» **Extracted data**:
+++
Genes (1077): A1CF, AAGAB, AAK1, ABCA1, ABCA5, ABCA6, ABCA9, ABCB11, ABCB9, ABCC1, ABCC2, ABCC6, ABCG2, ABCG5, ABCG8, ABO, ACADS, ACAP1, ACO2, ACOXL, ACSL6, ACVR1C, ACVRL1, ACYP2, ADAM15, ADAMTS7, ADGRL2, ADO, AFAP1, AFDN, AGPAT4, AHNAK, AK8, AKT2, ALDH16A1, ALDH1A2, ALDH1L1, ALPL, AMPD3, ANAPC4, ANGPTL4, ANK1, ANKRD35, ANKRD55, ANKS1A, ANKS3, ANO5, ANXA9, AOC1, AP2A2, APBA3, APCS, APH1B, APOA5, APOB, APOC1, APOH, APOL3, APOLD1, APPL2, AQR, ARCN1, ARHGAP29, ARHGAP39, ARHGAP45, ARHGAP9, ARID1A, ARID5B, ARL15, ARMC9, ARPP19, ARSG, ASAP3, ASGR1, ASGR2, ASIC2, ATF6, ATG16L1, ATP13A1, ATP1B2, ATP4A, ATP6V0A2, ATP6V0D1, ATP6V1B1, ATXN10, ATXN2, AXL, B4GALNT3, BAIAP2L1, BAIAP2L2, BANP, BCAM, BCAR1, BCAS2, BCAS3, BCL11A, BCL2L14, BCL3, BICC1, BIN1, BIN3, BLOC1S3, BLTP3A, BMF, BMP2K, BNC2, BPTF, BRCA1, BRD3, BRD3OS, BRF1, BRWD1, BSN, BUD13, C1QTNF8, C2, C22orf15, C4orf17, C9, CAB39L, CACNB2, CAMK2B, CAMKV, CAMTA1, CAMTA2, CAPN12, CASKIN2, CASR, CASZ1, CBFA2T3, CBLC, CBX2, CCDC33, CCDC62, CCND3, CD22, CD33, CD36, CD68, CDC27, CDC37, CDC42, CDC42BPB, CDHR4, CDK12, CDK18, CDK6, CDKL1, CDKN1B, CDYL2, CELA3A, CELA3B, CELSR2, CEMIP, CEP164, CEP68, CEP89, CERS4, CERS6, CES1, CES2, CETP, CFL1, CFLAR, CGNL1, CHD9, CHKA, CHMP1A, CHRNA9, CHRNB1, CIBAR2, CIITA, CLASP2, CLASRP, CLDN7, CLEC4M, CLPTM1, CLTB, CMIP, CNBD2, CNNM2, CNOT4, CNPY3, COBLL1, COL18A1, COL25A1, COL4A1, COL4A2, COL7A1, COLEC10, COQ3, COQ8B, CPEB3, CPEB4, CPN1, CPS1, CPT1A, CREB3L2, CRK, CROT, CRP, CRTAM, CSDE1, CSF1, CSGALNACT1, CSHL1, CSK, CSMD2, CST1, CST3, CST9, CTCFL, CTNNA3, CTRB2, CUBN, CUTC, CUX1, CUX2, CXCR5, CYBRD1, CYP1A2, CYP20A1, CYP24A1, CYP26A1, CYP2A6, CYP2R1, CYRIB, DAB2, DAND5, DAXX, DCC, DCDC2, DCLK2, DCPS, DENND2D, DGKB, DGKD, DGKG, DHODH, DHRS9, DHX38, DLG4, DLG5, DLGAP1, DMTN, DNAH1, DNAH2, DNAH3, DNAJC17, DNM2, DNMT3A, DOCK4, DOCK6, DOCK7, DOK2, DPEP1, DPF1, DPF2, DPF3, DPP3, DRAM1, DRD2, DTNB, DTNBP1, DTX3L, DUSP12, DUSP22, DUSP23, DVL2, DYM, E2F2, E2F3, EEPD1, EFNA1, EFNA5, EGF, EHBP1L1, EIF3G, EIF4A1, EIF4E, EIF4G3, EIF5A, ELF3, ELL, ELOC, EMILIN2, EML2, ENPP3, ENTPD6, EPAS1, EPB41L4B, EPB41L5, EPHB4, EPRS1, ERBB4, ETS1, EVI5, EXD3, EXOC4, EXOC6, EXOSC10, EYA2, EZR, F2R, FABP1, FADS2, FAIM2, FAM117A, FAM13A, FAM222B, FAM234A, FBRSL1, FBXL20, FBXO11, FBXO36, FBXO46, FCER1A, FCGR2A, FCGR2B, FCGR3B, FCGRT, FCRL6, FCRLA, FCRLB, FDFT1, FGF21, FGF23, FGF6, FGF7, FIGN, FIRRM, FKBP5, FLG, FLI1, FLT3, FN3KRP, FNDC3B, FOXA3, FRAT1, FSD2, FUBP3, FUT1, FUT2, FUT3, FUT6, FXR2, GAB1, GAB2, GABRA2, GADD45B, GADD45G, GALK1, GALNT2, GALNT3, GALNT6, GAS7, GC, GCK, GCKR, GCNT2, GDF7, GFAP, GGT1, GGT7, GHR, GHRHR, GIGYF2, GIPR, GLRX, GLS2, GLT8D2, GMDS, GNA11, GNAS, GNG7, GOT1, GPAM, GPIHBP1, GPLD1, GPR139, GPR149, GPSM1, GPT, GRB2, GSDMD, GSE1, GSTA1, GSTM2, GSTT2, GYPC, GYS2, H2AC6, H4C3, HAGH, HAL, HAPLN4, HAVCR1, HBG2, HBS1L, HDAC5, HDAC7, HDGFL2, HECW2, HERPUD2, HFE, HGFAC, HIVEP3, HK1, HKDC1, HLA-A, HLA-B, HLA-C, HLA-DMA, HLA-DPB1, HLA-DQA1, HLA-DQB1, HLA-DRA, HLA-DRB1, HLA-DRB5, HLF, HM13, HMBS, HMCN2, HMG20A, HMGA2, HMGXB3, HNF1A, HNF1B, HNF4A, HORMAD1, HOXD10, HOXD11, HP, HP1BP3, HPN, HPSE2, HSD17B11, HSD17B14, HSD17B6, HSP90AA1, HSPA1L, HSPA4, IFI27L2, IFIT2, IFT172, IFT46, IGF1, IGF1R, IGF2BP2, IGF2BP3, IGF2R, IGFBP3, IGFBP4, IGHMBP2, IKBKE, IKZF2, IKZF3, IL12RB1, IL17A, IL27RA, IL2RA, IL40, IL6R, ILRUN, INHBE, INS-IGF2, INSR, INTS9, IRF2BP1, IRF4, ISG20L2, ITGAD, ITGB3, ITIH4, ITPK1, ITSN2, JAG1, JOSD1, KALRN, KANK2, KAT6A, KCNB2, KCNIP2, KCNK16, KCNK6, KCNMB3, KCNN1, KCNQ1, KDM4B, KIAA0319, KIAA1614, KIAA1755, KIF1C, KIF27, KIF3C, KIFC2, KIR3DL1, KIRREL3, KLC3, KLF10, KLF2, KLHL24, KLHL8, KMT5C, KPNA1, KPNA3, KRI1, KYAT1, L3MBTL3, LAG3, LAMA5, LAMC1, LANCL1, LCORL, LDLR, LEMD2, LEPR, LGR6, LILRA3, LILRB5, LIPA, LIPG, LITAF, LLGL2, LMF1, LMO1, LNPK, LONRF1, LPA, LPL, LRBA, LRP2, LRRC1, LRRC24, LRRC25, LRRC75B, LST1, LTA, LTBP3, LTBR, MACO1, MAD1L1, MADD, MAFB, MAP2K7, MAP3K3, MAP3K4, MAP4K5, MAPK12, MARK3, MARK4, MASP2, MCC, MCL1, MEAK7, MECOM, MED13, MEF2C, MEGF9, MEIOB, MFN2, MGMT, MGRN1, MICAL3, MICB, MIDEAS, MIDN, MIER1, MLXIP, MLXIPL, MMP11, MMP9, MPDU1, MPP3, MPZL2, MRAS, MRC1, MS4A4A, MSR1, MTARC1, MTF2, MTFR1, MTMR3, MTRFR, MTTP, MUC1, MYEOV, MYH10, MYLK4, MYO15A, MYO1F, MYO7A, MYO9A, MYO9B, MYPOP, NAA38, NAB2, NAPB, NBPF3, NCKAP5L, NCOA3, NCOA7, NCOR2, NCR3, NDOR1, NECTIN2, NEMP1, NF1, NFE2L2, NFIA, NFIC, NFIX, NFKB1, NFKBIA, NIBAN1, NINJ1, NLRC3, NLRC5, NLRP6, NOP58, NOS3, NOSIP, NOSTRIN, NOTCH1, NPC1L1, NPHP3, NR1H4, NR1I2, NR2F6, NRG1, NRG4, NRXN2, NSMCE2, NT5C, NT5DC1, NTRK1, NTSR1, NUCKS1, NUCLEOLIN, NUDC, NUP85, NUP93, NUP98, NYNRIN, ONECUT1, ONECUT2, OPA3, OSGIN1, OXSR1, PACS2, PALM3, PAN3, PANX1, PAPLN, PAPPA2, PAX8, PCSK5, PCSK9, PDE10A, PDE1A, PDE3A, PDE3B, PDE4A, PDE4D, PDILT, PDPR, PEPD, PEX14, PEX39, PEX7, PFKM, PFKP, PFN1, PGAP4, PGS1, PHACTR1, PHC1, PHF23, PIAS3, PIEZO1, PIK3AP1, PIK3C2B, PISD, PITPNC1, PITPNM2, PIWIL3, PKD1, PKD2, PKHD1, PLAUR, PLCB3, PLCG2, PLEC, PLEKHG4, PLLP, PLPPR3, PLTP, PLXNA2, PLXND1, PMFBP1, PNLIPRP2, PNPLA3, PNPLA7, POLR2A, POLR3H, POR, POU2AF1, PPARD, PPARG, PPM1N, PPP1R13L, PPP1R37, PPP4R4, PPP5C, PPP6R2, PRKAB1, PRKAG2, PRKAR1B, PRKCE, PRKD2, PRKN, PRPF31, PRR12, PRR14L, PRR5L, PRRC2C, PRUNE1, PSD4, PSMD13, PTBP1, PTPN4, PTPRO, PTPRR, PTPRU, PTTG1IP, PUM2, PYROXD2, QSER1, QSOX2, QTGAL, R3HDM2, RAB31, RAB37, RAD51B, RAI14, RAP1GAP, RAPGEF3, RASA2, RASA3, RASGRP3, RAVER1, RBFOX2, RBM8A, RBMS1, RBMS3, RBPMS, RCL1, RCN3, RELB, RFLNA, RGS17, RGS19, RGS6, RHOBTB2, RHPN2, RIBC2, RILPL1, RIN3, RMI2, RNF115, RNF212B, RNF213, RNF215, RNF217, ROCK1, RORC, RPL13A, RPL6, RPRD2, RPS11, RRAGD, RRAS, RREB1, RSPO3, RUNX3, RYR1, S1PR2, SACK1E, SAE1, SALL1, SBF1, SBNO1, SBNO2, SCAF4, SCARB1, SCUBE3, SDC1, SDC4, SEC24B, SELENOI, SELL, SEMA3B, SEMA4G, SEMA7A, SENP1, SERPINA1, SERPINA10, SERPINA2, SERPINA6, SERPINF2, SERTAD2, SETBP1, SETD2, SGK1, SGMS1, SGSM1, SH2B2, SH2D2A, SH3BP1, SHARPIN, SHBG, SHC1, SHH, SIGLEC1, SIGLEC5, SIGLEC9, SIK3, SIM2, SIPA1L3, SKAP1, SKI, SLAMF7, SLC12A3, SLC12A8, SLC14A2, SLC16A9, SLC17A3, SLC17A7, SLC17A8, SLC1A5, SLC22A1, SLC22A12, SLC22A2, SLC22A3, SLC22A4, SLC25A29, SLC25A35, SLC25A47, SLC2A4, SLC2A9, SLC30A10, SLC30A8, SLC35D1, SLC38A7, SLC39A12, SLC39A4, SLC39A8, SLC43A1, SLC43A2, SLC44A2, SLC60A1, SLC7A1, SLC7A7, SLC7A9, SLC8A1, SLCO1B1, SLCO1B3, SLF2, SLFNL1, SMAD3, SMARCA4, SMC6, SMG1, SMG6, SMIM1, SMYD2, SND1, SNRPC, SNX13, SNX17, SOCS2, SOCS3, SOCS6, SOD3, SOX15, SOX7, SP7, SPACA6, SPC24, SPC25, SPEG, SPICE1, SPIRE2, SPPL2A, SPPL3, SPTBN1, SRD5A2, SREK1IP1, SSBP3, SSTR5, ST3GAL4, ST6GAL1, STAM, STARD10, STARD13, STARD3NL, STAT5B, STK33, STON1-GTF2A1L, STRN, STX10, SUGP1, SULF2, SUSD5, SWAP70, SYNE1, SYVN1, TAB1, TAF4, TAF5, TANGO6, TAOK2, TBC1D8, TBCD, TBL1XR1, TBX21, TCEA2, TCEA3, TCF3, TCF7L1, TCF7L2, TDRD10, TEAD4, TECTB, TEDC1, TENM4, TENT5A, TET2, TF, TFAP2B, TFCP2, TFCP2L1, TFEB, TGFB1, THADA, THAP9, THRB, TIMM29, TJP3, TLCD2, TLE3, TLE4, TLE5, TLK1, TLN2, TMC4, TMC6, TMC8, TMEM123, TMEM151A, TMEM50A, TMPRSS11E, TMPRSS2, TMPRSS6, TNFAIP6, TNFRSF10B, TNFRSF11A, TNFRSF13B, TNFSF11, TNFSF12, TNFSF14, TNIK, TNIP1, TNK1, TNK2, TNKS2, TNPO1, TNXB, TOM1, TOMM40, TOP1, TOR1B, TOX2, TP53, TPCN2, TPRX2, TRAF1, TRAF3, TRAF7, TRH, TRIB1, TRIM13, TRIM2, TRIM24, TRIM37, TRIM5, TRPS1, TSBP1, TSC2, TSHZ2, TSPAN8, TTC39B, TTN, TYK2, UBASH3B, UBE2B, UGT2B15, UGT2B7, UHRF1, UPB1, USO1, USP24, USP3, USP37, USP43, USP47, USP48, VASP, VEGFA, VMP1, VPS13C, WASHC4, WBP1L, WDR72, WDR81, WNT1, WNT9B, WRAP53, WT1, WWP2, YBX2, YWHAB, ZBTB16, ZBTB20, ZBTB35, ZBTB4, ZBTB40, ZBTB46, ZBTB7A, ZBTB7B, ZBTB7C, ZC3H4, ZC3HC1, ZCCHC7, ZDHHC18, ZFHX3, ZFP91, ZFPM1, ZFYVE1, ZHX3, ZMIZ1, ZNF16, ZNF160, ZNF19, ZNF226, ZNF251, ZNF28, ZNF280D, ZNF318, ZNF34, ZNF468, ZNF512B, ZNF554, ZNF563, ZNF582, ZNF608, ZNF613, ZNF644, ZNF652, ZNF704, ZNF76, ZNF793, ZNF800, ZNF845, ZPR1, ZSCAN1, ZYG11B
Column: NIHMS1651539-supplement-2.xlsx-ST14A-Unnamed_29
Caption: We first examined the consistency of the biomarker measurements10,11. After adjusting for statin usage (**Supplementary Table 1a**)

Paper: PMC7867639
+++
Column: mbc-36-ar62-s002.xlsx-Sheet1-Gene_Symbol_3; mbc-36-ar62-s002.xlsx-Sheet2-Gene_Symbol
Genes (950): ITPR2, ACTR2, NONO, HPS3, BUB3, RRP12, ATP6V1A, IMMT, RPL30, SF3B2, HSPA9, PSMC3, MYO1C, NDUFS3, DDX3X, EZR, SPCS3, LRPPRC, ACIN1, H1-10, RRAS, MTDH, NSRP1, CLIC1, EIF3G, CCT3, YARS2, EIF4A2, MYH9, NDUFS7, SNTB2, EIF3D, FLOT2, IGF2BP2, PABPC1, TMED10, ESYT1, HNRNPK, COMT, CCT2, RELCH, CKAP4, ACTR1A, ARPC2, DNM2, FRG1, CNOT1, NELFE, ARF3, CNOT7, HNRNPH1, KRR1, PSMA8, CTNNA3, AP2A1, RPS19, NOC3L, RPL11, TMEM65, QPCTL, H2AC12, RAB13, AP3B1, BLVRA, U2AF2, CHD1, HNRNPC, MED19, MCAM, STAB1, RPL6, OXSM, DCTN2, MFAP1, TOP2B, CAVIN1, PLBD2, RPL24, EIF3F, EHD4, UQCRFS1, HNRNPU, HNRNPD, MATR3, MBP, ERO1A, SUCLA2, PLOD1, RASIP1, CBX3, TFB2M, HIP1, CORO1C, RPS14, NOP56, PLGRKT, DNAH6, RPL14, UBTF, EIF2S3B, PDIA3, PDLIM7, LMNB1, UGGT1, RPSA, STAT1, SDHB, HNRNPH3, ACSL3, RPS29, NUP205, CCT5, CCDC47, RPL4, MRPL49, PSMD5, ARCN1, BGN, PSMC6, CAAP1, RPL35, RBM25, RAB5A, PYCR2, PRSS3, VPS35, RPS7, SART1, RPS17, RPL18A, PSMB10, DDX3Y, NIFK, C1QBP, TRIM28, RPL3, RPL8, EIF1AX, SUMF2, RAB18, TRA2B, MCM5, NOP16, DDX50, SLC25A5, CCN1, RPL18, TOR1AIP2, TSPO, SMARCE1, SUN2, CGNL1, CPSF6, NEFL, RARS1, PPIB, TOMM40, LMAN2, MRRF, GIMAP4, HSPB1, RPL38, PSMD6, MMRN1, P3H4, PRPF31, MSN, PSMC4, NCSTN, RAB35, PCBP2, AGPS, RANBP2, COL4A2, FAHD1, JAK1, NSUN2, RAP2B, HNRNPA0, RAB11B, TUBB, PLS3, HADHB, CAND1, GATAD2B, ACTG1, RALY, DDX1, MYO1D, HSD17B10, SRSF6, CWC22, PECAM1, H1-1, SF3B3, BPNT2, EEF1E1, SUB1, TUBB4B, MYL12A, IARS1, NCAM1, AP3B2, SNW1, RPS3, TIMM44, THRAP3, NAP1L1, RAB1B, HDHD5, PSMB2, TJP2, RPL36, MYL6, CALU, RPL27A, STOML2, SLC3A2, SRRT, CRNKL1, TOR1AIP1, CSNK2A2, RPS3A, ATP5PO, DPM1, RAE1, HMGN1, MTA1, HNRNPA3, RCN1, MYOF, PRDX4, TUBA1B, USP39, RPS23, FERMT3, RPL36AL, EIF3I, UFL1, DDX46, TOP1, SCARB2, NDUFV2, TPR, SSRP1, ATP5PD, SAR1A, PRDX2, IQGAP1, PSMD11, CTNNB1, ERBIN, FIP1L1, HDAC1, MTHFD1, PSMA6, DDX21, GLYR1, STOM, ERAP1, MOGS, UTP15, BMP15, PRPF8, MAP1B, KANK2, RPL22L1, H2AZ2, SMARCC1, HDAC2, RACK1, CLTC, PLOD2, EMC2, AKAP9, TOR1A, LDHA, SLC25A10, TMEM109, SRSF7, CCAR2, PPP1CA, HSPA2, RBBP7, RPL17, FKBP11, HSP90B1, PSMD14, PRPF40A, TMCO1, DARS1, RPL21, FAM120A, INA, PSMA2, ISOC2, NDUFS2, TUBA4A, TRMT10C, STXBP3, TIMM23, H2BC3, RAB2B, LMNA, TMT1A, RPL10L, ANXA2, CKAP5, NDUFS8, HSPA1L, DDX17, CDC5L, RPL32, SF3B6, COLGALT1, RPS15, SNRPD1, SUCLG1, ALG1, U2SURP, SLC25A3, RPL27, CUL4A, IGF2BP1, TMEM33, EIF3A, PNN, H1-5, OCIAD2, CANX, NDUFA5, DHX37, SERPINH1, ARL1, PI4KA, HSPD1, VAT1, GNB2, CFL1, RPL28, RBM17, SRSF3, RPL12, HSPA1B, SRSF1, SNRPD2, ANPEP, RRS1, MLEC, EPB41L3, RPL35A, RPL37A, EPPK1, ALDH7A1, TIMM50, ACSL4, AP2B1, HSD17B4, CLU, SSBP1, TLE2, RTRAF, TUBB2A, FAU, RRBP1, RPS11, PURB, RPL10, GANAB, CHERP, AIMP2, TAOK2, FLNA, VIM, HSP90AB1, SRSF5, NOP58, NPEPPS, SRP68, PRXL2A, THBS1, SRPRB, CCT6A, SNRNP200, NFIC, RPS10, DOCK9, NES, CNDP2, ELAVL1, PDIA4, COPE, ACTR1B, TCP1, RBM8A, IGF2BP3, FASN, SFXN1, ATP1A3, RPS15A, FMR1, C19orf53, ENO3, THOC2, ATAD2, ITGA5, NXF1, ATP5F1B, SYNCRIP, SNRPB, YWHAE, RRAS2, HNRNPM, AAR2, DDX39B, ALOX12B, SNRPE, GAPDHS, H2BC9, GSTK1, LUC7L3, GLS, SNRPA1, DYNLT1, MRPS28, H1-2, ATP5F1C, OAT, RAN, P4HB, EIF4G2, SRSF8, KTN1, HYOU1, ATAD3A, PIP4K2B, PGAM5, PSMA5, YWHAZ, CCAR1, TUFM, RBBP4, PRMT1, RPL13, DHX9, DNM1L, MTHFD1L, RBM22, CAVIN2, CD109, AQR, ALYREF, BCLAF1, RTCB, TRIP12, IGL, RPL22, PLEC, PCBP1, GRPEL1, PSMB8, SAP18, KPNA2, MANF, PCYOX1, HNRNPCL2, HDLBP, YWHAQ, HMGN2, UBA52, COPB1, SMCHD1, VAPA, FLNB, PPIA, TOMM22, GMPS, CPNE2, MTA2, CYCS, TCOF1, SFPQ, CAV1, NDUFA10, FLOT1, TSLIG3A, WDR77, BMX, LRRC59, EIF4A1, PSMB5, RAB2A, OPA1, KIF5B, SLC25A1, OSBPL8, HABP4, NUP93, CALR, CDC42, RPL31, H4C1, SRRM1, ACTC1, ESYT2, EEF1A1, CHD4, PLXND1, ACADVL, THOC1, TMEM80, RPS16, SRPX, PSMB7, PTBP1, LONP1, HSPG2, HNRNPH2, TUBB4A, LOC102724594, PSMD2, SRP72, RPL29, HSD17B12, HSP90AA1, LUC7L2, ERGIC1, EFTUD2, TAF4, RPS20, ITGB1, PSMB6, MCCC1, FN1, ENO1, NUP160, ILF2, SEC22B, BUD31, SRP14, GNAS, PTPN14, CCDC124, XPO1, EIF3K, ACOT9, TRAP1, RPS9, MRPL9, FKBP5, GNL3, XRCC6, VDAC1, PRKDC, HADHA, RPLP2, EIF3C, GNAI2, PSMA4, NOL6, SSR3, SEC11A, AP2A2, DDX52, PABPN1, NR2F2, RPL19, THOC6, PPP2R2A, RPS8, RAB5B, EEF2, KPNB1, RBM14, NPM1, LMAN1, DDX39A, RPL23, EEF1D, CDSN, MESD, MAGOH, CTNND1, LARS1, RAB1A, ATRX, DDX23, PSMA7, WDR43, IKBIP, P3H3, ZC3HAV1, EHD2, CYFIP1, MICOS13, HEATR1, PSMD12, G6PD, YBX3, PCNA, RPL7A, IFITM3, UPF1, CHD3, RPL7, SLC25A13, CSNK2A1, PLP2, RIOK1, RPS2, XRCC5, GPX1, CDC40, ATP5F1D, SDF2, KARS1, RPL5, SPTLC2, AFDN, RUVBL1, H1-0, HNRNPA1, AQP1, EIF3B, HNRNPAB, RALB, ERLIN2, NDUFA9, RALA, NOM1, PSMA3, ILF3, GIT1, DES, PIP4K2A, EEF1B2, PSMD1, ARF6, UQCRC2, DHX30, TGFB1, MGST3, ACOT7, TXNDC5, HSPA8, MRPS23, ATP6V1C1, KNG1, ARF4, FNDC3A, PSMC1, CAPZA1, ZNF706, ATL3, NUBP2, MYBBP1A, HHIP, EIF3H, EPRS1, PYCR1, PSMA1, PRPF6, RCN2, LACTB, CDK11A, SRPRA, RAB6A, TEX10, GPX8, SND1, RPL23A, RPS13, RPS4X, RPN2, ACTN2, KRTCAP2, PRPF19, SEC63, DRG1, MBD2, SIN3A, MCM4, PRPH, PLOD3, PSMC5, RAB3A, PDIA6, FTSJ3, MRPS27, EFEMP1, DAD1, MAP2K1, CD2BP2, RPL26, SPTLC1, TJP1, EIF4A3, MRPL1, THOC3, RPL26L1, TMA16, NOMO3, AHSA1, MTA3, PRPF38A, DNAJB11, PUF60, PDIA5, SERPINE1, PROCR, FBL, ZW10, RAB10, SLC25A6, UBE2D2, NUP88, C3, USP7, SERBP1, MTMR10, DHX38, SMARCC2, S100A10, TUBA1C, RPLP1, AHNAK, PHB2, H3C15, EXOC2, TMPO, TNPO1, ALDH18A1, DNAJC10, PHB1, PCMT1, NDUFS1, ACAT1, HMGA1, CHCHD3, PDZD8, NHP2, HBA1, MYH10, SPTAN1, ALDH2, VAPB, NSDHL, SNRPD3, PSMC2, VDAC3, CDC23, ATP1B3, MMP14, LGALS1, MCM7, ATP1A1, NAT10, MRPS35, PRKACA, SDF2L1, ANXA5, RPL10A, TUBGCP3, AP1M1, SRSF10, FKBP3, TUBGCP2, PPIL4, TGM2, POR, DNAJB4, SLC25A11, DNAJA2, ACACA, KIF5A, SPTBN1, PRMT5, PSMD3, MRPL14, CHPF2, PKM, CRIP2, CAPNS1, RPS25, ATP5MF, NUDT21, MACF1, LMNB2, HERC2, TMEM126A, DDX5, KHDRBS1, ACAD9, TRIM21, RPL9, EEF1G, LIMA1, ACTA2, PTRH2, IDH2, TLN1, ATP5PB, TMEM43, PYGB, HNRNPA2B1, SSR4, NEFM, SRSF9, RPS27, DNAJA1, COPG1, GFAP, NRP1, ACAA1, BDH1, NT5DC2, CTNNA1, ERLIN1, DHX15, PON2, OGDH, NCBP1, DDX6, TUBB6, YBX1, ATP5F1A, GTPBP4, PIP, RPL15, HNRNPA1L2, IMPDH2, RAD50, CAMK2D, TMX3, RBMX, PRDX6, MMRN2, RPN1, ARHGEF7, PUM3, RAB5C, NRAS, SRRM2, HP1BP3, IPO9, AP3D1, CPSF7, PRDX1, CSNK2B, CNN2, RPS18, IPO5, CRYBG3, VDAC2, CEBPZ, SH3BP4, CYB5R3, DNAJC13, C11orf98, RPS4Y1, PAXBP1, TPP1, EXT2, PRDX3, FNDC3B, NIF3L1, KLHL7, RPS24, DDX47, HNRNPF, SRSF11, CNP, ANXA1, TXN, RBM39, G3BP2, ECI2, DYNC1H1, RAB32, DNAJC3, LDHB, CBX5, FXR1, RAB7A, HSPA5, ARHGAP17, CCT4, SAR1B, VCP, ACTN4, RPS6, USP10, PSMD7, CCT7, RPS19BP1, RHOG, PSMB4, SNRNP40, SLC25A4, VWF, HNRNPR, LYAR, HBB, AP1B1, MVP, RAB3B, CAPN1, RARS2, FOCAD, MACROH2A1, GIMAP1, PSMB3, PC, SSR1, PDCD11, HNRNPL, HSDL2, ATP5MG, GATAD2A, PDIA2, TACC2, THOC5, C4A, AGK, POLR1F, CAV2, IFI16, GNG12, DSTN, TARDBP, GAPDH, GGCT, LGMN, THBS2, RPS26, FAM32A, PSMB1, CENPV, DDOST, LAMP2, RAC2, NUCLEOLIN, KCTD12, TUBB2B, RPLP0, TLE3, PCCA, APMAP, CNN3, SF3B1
+++
» **Assignment**: Scan the lines above for "Column: NIHMS1651539-supplement-2.xlsx-ST14A-Unnamed_29" and for "Paper: PMC7867639". Repeat exactly the line holding each of them and every line in between.

» **Answer to the problem**:
Column: NIHMS1651539-supplement-2.xlsx-ST14A-Unnamed_29
Caption: We first examined the consistency of the biomarker measurements10,11. After adjusting for statin usage (**Supplementary Table 1a**)

Paper: PMC7867639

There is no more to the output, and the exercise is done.